*** Provided information Section Begins ***

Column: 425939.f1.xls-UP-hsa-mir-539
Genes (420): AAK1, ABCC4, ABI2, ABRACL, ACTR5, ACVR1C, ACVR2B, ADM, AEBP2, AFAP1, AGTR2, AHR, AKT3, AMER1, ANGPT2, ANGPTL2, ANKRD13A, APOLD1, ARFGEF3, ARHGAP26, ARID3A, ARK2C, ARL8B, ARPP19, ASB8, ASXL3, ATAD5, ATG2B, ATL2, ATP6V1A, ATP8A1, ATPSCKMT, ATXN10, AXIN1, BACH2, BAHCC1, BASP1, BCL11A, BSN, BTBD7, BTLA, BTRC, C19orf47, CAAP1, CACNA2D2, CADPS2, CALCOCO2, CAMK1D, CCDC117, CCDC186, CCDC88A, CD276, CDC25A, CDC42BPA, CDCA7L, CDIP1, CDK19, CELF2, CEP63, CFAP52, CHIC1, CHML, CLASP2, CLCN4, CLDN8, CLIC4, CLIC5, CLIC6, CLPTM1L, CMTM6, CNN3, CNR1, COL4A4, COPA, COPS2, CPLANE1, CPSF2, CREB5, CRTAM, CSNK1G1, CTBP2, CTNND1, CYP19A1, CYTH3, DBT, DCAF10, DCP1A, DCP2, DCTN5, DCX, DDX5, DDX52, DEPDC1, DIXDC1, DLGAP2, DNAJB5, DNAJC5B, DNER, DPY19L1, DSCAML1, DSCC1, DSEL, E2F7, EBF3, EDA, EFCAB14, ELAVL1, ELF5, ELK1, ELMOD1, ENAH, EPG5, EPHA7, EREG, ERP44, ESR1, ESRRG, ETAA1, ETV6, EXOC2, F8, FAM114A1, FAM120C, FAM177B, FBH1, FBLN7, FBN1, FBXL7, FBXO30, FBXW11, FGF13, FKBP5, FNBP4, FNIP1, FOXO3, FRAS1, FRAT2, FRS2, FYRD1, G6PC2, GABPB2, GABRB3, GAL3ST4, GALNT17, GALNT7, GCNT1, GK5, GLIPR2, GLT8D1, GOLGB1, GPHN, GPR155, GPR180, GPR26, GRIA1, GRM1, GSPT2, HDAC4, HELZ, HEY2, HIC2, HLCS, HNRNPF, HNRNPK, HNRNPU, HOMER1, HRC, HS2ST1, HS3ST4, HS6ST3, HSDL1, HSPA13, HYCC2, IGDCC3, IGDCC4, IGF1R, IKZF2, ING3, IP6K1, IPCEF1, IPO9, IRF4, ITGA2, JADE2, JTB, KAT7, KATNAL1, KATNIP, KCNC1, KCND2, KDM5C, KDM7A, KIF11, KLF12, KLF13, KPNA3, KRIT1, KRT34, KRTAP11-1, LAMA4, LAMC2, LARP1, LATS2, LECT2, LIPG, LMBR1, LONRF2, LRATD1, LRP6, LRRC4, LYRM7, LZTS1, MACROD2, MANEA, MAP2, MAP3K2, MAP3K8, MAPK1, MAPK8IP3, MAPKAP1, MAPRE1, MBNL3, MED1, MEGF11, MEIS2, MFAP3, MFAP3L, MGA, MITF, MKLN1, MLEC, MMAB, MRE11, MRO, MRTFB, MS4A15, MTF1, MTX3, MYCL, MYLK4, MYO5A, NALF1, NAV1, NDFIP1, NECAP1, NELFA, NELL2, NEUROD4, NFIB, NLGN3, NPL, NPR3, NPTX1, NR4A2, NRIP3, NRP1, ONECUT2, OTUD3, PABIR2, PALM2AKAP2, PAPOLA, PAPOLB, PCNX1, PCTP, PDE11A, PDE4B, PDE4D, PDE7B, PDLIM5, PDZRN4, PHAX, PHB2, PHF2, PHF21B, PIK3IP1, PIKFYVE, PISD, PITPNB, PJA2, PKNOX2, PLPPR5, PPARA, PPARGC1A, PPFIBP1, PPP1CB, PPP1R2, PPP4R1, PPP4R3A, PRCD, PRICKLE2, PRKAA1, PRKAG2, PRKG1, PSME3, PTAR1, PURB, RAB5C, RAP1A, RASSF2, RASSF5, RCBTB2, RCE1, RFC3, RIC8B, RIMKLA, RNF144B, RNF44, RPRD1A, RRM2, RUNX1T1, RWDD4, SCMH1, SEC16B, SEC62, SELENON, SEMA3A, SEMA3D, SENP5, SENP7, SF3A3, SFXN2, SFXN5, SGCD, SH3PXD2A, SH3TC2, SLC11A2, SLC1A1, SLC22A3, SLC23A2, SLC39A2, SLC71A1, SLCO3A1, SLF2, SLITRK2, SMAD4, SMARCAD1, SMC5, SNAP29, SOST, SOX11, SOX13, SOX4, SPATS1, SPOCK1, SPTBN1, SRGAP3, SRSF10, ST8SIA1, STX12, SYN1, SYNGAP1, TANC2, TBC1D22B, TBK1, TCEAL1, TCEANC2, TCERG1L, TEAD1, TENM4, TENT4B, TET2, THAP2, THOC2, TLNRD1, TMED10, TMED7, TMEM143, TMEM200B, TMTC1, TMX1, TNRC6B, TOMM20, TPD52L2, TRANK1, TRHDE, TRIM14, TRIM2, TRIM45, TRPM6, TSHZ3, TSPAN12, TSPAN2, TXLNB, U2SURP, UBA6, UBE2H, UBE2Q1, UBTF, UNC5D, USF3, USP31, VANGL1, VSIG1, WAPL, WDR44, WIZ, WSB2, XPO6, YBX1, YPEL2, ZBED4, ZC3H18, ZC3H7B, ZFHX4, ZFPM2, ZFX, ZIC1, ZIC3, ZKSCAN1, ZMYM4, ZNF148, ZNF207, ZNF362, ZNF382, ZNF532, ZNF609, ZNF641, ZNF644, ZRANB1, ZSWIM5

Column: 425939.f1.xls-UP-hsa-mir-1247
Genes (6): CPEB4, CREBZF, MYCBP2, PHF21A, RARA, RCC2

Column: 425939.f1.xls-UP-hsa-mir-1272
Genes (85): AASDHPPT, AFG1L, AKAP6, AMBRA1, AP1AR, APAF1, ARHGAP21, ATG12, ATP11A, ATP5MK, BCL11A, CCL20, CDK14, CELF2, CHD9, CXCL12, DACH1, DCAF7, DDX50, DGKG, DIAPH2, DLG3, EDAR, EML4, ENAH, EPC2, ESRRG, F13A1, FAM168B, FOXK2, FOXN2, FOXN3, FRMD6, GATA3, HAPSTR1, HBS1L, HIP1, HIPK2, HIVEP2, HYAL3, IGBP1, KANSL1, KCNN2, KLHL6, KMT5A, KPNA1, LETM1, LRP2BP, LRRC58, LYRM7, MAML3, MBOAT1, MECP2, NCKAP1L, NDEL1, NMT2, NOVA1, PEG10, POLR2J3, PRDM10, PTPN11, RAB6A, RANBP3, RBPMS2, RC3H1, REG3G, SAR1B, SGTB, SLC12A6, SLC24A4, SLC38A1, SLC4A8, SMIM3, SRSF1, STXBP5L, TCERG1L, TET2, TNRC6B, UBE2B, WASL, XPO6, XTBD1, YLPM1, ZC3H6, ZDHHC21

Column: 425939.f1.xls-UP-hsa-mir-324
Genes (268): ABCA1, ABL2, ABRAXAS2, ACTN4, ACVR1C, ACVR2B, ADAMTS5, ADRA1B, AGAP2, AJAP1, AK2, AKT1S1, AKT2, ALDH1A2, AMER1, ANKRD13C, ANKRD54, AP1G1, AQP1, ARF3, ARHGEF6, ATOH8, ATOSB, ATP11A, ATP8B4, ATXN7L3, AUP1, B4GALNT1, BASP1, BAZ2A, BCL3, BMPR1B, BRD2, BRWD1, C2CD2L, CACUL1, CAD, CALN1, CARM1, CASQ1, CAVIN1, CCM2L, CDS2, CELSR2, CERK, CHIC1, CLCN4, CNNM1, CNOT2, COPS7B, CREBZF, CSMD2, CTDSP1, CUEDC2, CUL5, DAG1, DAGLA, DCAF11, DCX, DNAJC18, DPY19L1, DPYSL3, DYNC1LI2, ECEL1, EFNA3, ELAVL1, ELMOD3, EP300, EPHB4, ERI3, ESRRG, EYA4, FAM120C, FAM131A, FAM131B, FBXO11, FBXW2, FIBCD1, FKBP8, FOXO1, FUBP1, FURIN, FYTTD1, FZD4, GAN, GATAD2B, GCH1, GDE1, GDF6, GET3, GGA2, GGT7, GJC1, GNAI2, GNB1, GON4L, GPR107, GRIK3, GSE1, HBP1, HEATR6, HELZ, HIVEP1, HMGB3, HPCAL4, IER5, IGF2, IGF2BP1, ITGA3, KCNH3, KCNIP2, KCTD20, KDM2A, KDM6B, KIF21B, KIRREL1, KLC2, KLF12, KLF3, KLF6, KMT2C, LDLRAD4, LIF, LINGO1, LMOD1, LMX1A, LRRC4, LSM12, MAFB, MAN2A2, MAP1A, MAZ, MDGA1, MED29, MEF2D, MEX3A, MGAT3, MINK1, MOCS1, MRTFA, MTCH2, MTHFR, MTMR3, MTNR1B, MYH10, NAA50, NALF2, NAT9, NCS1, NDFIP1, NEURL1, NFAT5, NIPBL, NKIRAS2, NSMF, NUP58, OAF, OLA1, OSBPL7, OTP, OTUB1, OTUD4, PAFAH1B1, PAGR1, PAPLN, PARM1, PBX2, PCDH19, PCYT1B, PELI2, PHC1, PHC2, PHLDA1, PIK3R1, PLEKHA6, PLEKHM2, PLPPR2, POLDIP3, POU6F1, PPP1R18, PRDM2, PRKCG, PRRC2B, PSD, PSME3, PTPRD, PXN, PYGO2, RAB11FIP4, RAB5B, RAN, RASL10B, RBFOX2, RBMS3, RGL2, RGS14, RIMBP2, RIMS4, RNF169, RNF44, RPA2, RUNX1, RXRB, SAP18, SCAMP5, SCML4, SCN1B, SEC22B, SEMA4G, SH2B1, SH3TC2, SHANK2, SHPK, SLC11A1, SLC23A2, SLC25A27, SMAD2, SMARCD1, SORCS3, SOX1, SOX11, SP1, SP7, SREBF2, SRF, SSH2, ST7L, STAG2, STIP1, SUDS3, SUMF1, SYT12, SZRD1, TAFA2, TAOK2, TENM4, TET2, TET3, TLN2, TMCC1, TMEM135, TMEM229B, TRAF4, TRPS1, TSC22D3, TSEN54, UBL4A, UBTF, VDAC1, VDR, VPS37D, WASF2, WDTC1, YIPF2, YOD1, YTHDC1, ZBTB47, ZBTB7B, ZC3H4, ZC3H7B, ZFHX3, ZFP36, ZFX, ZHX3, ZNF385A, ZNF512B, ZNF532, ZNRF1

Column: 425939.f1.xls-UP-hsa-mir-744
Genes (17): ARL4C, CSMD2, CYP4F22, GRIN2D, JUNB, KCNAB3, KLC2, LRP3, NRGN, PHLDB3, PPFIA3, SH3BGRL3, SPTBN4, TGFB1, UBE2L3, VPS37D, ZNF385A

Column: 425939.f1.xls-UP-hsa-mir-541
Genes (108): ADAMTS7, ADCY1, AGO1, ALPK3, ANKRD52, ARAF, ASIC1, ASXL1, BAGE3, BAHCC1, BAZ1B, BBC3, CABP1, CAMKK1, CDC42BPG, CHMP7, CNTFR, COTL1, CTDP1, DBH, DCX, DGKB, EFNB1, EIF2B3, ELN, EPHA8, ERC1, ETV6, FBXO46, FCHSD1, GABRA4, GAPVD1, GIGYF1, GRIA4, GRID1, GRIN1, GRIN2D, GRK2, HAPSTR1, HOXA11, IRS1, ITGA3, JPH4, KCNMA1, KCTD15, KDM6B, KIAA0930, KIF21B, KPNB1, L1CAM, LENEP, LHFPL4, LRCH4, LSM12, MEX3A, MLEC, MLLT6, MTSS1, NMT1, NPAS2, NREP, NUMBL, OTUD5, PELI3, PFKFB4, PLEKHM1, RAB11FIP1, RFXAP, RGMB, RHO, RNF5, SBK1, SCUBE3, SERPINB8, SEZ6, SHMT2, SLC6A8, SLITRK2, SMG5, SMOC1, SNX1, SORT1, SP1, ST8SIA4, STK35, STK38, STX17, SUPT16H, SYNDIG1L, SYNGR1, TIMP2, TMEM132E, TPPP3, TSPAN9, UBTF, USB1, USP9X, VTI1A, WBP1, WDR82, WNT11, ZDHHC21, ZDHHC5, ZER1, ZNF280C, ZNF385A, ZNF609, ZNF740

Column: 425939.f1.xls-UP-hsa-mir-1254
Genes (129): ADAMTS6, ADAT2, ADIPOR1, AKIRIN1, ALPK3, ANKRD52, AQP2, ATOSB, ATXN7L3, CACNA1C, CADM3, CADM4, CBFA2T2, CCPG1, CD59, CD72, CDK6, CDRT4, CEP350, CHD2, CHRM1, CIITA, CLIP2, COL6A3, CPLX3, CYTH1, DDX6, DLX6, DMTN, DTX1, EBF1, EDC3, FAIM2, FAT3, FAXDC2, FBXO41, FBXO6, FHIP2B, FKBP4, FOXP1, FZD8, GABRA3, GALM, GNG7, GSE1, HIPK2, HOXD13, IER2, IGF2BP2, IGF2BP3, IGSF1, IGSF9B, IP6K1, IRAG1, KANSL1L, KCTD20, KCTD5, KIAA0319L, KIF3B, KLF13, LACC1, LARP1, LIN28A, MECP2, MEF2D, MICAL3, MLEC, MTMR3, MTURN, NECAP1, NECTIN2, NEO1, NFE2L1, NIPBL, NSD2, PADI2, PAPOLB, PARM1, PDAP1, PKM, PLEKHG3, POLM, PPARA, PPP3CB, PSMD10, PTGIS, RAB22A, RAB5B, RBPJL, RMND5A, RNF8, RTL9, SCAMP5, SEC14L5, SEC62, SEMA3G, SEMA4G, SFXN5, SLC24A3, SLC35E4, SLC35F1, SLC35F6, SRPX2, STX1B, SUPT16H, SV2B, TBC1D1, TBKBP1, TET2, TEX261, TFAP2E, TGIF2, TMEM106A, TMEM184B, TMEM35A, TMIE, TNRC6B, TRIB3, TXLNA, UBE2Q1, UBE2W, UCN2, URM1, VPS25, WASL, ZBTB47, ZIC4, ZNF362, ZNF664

*** Provided information Section Ends ***

- [Task brief]: Look over the material above and report each line holding "Column".

- [Written answer]:
Column: 425939.f1.xls-UP-hsa-mir-539
Column: 425939.f1.xls-UP-hsa-mir-1247
Column: 425939.f1.xls-UP-hsa-mir-1272
Column: 425939.f1.xls-UP-hsa-mir-324
Column: 425939.f1.xls-UP-hsa-mir-744
Column: 425939.f1.xls-UP-hsa-mir-541
Column: 425939.f1.xls-UP-hsa-mir-1254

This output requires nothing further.